WASHINGTON – The Federal Reserve structured its latest stimulus program around the purchase of mortgage bonds after members agreed that helping a nascent housing recovery was a good way to lift the broader economy.
Minutes of the Fed’s Sept. 12-13 meeting released Thursday also show that most members now agree that tying a future increase in short-term interest rates to economic measures, such as a specific unemployment rate, could be effective. But members agreed to hold off on the change to work out the details.
After the meeting the Fed said it would keep buying mortgage bonds until the job market showed substantial improvement. The Fed also extended its plan to keep its benchmark short-term interest rate near zero until mid-2015 and left open the possibility of taking other steps.

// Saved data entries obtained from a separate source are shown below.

Arginine and proline metabolism in Succinatimonas hippei YIT 12066
Subsystem of 762983.3 (emmamglass/ProbioticsAndWomensHealth), a genome-scale metabolic model of Succinatimonas hippei YIT 12066. It holds 21 reactions and 23 genes.
The model file names no subsystems; reactions are grouped by the subsystem or pathway that their identifiers have in BiGG, VMH, KEGG or MetaCyc.

1. Urea-1-carboxylate amidohydrolase, EC 3.5.1.54
   Allophanate + H2O + 3 H+ → 2 CO2 + 2 NH3  (cytosol)
   Genes: ndp:E2C04_14660 or pcq:PcP3B5_39100

2. ARGINASE-RXN, EC 3.5.3.1
   L-Arginine + H2O ⇌ Urea + Ornithine  (cytosol)
   Genes: ckp:ckrop_0009

3. Carbamoyl-phosphate:L-ornithine carbamoyltransferase, EC 2.1.3.3
   Ornithine + Carbamoylphosphate → Citrulline + Phosphate + H+  (cytosol)
   Genes: asr:WL1483_1980

4. N-acetyl-L-citrulline amidohydrolase, EC 3.5.1.16
   N-Acetyl-L-citrulline + H2O ⇌ Acetate + Citrulline  (cytosol)
   Genes: ppet:C9I82_258

5. 2-N-acetyl-L-ornithine amidohydrolase, EC 3.5.1.14, 3.5.1.16
   H2O + N-Acetylornithine ⇌ Acetate + Ornithine  (cytosol)
   Genes: ppet:C9I82_258

6. 4-Guanidinobutanamide amidohydrolase, EC 3.5.1.4
   4-Guanidinobutanamide + H2O → 4-Guanidinobutanoate + NH3  (cytosol)
   Genes: kva:Kvar_3224 or oca:OCAR_4104 or vei:Veis_0353 or lagg:B0E33_10030

7. D-4-Hydroxy-2-oxoglutarate glyoxylate-lyase, EC 4.1.1.3, 4.1.2.14, 4.1.3.16
   (2R)-2-hydroxy-4-oxopentanedioate ⇌ Pyruvate + Glyoxalate  (cytosol)
   Genes: tfr:BR63_09785

8. 2-N-acetyl-L-ornithine:2-oxoglutarate 5-aminotransferase, EC 2.6.1.11
   N-Acetylornithine + 2-Oxoglutarate ⇌ L-Glutamate + 2-Acetamido-5-oxopentanoate  (cytosol)
   Genes: sutk:FG381_02765

9. ATP-L-glutamate 5-phosphotransferase, EC 2.7.2.11
   ATP + L-Glutamate ⇌ ADP + L-Glutamyl 5-phosphate  (cytosol)
   Genes: eal:EAKF1_ch1131c

10. Glutamate-5-Semialdehyde Dehydrogenase, Glyoxysome, EC 1.2.1.41
   L-Glutamyl 5-phosphate + NADPH + H+ → L-Glutamate5-semialdehyde + NADP + Phosphate  (cytosol)
   Genes: tau:Tola_0811

11. Amino-Acid N-Acetyltransferase, EC 2.3.1.1
   Acetyl-CoA + L-Glutamate → N-Acetyl-L-glutamate + CoA + H+  (cytosol)
   Genes: rmr:Rmar_2578 or amyt:AMYT_1720 or sutk:FG381_02770 or pdh:B9T62_24320

12. ACETYLGLUTKIN-RXN, EC 2.7.2.8
   ATP + N-Acetyl-L-glutamate ⇌ ADP + n-acetylglutamyl-phosphate  (cytosol)
   Genes: ppr:PBPRA0267

13. N-Acetyl-G-Glutamyl-Phosphate Reductase, Irreversible, Mitochondrial, EC 1.2.1.38
   n-acetylglutamyl-phosphate + NADPH + H+ ⇌ 2-Acetamido-5-oxopentanoate + NADP + Phosphate  (cytosol)
   Genes: sutk:FG381_02780

14. 1-pyrroline-5-carboxylate reductase, EC 1.5.1.2
   L-Proline + NADP ⇌ 1-Pyrroline-5-carboxylate + NADPH + 2 H+  (cytosol)
   Genes: pcc:PCC21_034550 or aka:TKWG_11425

15. 1-pyrroline-5-carboxylate reductase, EC 1.5.1.2
   NAD + L-Proline ⇌ NADH + 2 H+ + 1-Pyrroline-5-carboxylate  (cytosol)
   Genes: pcc:PCC21_034550 or aka:TKWG_11425

16. HPROa, EC 1.5.1.2
   trans-4-Hydroxy-L-proline + NAD ⇌ 3-Hydroxy-L-1-pyrroline-5-carboxylate + NADH + 2 H+  (cytosol)
   Genes: pcc:PCC21_034550 or aka:TKWG_11425

17. L-hydroxyproline dehydrogenase (NADP), EC 1.5.1.2
   NADP + trans-4-Hydroxy-L-proline ⇌ NADPH + 2 H+ + 3-Hydroxy-L-1-pyrroline-5-carboxylate  (cytosol)
   Genes: pcc:PCC21_034550 or aka:TKWG_11425

18. Acetyl-Coa:Putrescine N-Acetyltransferase, EC 2.3.1.57
   Putrescine + Acetyl-CoA → N-Acetylputrescine + CoA + H+  (cytosol)
   Genes: kpf:IX53_09135

19. N4-Acetylaminobutanal:NAD+ oxidoreductase, EC 1.2.1.3
   N4-Acetylaminobutanal + H2O + NAD ⇌ 4-Acetamidobutanoate + NADH + 2 H+  (cytosol)
   Genes: cbol:CGC65_02880

20. 4-Aminobutyraldehyde:NAD+ oxidoreductase, EC 1.2.1.3
   4-Aminobutanal + H2O + NADP ⇌ NADPH + 2 H+ + GABA  (cytosol)
   Genes: cbol:CGC65_02880

21. 1-pyrroline dehydrogenase, EC 1.2.1.-, 1.2.1.19, 1.2.1.3
   H2O + NAD + 4-Aminobutanal ⇌ NADH + 2 H+ + GABA  (cytosol)
   Genes: cbol:CGC65_02880

Genes: asr:WL1483_1980, ndp:E2C04_14660, pcq:PcP3B5_39100, tau:Tola_0811, eal:EAKF1_ch1131c, sutk:FG381_02780, ckp:ckrop_0009, rmr:Rmar_2578, amyt:AMYT_1720, sutk:FG381_02770, pdh:B9T62_24320, kva:Kvar_3224, oca:OCAR_4104, vei:Veis_0353, lagg:B0E33_10030, tfr:BR63_09785, sutk:FG381_02765, ppr:PBPRA0267, pcc:PCC21_034550, aka:TKWG_11425, kpf:IX53_09135, ppet:C9I82_258, cbol:CGC65_02880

The Fed has already purchased more than $2 trillion in bonds since the 2008 financial crisis. The latest program seeks to spend $40 billion a month to buy mortgage bonds without an end date set.
Many participants agreed at the meeting that more bond purchases would provide support to the economy by putting downward pressure on longer-term interest rates. That encourages more borrowing and spending, which drives growth.
According to the minutes, Fed members compared the effectiveness of buying Treasury bonds to that of mortgage-backed securities.
“Some participants suggested that, all else being equal, (mortgage bond) purchases could be preferable because they would more directly support the housing sector, which remains weak but has shown some signs of improvement of late,” according to the minutes.
A few members expressed skepticism that additional bond purchases would help. And they raised concerns that more bond buying could increase the risk of higher inflation at a later time.
Mortgage rates have been below 4 per cent all year. While home sales are rising, they remain well below healthy levels.
On Monday, Chairman Ben Bernanke defended the aggressive policies during a speech to the Economic Club of Indiana. The Fed needs to drive down long-term borrowing rates because the economy isn’t growing fast enough to reduce high unemployment, Bernanke said.
He also sought to reassure investors about the Fed’s timetable for keeping its short-term rate ultra-low. The plan doesn’t mean the Fed expects the economy to be weak through 2015, he said, noting that policymakers plan to keep rates low well after the economy strengthens.